**Items from a dataset:**

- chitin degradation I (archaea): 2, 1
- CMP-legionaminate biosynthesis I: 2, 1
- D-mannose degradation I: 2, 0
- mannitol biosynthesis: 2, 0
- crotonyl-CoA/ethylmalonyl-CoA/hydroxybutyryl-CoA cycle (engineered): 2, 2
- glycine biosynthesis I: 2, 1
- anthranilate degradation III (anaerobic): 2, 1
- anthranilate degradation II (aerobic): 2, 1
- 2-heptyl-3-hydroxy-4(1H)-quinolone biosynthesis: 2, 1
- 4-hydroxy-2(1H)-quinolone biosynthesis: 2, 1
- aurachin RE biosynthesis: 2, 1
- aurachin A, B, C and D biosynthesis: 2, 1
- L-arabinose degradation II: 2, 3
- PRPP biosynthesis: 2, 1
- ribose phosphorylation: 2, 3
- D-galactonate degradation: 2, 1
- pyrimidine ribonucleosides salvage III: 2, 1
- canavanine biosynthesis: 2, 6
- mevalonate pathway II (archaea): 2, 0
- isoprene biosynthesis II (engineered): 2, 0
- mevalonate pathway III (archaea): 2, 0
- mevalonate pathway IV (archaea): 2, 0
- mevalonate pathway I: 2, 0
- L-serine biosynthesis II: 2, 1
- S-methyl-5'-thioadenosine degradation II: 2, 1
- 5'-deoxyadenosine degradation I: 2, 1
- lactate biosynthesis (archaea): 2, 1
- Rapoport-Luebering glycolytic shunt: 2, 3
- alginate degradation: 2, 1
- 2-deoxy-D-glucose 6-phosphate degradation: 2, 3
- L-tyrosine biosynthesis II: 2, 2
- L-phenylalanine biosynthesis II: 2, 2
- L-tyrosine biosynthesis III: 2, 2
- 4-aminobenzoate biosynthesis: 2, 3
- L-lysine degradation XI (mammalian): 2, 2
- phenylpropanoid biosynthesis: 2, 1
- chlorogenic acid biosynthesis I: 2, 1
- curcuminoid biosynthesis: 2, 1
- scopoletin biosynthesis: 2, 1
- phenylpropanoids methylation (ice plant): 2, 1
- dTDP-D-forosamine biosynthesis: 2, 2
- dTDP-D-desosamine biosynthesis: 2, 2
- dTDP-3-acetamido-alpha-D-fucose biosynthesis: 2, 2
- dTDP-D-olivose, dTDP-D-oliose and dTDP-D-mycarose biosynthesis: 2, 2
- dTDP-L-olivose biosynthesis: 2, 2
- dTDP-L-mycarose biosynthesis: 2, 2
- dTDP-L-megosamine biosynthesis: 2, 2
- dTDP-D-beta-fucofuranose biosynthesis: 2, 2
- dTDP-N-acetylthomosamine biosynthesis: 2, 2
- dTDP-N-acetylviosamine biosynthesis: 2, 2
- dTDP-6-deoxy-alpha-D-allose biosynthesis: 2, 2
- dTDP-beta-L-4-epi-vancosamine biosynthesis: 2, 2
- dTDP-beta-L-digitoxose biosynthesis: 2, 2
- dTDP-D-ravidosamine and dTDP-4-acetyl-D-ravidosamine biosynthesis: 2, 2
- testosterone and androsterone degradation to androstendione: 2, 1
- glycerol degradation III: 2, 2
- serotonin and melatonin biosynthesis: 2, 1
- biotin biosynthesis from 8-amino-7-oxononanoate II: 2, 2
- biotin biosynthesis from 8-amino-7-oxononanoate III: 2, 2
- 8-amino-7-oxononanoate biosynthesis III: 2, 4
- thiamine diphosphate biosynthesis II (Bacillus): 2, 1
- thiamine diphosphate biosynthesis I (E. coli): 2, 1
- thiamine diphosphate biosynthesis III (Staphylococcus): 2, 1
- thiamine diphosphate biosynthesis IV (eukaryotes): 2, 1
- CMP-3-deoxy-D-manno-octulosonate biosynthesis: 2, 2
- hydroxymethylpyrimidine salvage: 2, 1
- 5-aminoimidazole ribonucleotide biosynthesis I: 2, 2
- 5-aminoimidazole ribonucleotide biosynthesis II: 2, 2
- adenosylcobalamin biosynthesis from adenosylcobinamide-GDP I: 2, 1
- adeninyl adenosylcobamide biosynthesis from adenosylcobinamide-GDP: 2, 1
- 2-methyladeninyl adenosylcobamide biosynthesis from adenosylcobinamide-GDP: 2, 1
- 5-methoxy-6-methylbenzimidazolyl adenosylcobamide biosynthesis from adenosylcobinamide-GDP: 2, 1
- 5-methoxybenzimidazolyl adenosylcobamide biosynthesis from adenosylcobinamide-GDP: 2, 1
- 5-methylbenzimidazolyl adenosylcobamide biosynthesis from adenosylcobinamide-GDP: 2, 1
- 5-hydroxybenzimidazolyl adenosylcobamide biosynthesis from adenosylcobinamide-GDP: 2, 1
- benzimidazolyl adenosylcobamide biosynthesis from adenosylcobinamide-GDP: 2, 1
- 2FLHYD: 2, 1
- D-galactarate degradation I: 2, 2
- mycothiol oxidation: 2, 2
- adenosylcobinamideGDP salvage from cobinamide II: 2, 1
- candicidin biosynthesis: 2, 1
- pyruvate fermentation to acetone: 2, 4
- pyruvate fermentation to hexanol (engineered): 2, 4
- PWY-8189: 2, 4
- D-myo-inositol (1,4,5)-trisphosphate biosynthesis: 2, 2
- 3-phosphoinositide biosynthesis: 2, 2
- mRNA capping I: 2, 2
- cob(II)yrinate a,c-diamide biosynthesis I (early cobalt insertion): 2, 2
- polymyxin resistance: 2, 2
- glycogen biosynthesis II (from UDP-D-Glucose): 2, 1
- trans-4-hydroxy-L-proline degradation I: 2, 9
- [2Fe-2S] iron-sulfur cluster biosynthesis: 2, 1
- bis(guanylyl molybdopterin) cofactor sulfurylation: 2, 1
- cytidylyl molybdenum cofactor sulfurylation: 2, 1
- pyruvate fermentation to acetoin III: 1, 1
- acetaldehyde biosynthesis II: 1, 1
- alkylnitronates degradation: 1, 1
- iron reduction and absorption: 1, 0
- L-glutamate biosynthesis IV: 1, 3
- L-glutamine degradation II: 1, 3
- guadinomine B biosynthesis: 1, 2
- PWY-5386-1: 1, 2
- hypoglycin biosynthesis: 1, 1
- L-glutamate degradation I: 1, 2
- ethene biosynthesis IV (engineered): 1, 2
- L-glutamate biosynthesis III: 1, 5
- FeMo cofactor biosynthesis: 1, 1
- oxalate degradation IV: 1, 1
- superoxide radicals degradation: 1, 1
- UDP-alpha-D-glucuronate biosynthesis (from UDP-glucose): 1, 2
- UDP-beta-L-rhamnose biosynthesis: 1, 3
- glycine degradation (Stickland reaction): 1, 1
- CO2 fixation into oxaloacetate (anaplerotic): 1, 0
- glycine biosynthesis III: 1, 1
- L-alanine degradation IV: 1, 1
...
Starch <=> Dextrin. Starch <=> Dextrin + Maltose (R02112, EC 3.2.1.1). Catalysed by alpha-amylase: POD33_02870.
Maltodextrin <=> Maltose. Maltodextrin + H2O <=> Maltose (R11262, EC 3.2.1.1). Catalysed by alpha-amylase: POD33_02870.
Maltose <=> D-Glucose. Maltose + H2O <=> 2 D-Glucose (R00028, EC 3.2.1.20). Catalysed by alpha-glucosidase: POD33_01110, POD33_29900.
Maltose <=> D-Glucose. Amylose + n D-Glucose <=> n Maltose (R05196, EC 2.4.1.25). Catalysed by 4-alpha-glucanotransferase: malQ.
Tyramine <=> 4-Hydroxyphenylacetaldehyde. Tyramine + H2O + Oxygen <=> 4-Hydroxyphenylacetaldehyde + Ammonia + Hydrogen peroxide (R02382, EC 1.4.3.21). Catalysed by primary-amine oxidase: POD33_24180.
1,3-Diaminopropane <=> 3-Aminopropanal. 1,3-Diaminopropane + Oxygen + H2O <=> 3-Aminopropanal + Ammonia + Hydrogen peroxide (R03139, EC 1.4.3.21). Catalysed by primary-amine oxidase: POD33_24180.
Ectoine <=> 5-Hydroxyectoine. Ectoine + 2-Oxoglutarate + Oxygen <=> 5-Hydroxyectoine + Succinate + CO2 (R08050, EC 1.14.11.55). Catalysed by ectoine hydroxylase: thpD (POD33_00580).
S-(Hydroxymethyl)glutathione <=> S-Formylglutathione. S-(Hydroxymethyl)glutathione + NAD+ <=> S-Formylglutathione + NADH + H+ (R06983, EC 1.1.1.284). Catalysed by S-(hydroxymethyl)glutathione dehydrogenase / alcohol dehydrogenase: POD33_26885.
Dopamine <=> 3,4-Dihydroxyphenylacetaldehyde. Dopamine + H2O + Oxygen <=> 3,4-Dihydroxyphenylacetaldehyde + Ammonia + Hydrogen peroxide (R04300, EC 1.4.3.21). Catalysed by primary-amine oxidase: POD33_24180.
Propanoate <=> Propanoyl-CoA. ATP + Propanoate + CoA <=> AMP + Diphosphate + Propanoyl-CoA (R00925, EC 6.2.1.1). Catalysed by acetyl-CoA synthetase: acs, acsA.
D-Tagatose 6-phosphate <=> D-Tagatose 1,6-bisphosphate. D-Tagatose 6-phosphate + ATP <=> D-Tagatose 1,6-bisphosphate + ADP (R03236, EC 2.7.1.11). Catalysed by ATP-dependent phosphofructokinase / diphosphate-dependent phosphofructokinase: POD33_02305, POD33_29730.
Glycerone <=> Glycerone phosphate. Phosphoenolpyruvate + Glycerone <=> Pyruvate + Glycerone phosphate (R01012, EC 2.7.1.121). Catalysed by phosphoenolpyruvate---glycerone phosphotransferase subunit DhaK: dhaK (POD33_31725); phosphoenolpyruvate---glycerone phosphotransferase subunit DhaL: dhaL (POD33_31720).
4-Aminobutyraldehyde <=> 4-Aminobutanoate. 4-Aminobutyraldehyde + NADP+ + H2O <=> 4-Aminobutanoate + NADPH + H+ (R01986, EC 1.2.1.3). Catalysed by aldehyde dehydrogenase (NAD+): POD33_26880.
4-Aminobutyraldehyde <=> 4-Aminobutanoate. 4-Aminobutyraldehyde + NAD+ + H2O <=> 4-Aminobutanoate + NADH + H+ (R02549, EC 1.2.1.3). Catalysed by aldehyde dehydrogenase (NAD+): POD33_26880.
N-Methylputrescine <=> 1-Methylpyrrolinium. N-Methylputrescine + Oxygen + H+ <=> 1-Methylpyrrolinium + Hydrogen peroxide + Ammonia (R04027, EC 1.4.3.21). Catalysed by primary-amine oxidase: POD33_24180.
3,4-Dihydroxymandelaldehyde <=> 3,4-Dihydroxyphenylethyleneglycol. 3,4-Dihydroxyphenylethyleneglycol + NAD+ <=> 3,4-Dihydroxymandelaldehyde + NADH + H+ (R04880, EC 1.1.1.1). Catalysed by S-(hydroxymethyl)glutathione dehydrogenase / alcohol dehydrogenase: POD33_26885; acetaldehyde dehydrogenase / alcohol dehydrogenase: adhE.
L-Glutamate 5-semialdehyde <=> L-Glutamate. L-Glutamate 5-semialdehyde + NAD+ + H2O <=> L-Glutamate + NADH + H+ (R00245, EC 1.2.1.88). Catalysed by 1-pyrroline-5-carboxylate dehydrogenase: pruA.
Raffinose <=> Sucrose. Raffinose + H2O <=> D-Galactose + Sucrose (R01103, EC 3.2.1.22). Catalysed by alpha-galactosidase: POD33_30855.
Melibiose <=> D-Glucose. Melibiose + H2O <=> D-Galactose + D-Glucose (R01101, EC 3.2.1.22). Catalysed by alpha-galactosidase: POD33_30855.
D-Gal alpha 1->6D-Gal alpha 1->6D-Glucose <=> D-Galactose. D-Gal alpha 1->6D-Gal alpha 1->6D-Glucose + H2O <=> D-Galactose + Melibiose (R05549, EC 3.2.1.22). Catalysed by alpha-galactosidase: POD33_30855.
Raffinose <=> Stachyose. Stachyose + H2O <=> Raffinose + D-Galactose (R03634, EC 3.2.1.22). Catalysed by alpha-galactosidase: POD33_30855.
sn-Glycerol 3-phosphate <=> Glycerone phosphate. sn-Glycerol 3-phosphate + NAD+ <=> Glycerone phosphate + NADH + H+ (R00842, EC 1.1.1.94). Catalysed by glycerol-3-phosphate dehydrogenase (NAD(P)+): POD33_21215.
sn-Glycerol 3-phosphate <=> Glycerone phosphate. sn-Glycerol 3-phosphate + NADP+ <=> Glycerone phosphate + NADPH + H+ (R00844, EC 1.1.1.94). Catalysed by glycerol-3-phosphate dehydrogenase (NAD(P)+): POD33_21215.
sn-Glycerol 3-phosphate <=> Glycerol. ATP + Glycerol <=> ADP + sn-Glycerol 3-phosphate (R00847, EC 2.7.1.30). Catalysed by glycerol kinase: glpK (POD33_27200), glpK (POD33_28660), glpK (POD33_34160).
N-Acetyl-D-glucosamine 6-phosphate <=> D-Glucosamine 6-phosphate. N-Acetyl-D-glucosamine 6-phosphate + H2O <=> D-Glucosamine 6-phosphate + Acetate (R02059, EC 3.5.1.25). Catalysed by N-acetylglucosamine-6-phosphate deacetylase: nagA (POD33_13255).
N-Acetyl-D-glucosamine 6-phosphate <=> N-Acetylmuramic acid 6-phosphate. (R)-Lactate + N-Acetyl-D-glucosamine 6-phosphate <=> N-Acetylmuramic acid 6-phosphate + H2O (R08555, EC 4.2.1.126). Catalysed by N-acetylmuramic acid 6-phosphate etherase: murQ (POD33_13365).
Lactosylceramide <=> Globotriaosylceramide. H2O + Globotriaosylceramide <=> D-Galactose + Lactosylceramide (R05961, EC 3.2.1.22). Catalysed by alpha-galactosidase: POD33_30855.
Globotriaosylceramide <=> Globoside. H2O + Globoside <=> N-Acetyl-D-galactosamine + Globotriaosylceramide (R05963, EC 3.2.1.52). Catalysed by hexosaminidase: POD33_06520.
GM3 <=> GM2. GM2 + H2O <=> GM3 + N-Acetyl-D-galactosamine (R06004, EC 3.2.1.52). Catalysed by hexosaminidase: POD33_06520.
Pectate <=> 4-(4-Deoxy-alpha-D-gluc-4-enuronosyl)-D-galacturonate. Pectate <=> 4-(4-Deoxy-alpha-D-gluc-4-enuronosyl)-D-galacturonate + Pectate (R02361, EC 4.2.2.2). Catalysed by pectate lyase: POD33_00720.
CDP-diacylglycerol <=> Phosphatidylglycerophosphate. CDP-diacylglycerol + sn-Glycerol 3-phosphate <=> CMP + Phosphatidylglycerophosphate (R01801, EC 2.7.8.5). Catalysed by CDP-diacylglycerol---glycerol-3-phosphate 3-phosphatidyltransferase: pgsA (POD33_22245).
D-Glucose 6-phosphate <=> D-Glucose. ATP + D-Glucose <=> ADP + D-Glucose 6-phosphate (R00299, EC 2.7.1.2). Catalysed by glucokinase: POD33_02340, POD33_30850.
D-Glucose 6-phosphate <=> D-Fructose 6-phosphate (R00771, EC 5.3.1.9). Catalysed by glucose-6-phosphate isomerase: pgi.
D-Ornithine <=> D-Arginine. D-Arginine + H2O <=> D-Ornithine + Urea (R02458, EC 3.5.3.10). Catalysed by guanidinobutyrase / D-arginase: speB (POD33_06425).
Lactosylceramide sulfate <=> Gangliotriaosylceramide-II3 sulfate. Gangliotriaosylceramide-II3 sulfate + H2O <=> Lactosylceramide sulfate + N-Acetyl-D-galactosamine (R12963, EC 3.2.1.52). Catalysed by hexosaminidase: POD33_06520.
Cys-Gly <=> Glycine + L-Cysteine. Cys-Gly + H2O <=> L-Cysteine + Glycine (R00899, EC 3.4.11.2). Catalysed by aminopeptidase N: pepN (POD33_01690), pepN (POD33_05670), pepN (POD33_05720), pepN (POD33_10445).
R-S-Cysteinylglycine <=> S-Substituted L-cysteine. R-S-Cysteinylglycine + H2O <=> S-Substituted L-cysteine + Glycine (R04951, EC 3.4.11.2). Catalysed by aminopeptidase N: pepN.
--
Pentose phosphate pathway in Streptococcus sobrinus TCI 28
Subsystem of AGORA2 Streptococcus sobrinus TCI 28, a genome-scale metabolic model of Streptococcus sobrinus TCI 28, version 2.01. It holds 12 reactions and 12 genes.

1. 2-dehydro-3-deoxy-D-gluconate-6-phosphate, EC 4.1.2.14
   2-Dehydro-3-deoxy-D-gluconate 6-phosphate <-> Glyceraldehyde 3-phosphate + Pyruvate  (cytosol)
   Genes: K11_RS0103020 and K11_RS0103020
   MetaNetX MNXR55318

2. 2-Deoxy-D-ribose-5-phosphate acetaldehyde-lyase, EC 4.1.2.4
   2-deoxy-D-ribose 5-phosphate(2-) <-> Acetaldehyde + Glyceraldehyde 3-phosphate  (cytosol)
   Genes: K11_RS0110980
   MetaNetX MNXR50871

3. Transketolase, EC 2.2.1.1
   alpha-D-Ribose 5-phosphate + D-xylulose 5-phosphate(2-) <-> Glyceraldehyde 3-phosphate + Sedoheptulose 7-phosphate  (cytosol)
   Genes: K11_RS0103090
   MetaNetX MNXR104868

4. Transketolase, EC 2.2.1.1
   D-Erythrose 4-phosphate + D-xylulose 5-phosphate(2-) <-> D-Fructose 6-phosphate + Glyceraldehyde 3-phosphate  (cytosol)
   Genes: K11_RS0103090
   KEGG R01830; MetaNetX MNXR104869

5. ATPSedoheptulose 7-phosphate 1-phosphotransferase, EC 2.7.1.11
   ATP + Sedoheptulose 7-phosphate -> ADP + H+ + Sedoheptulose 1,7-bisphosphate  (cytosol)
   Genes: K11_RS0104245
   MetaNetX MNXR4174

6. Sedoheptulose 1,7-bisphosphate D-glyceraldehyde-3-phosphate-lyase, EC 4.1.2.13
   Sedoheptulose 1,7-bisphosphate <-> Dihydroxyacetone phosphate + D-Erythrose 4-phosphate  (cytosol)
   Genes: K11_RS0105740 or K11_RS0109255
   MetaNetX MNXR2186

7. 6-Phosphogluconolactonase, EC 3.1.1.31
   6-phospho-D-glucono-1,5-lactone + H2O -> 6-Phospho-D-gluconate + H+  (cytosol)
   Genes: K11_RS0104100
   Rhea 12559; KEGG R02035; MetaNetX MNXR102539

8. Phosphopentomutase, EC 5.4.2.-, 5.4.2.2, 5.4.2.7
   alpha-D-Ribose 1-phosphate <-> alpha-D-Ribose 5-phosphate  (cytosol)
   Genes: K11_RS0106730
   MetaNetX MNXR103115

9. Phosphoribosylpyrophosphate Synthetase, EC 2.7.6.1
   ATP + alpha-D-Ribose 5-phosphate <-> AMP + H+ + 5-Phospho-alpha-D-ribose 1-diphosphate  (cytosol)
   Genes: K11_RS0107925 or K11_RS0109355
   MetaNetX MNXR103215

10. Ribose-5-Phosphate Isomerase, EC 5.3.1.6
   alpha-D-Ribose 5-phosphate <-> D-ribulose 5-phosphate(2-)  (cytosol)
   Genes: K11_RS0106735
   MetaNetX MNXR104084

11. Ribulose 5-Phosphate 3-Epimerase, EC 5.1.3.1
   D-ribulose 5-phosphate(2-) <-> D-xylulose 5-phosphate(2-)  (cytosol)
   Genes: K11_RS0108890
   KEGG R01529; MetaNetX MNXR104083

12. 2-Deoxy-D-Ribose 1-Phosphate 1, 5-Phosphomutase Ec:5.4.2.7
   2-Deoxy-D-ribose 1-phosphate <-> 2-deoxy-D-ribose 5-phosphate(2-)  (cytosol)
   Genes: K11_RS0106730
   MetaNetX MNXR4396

**WORK ITEM:**
Copy the records above exactly, beginning at the line that contains "- chitin degradation I (archaea): 2, 1" and stopping after the line that contains "- pyrimidine ribonucleosides".

**RESULT FOR THIS TASK:**
- chitin degradation I (archaea): 2, 1
- CMP-legionaminate biosynthesis I: 2, 1
- D-mannose degradation I: 2, 0
- mannitol biosynthesis: 2, 0
- crotonyl-CoA/ethylmalonyl-CoA/hydroxybutyryl-CoA cycle (engineered): 2, 2
- glycine biosynthesis I: 2, 1
- anthranilate degradation III (anaerobic): 2, 1
- anthranilate degradation II (aerobic): 2, 1
- 2-heptyl-3-hydroxy-4(1H)-quinolone biosynthesis: 2, 1
- 4-hydroxy-2(1H)-quinolone biosynthesis: 2, 1
- aurachin RE biosynthesis: 2, 1
- aurachin A, B, C and D biosynthesis: 2, 1
- L-arabinose degradation II: 2, 3
- PRPP biosynthesis: 2, 1
- ribose phosphorylation: 2, 3
- D-galactonate degradation: 2, 1
- pyrimidine ribonucleosides salvage III: 2, 1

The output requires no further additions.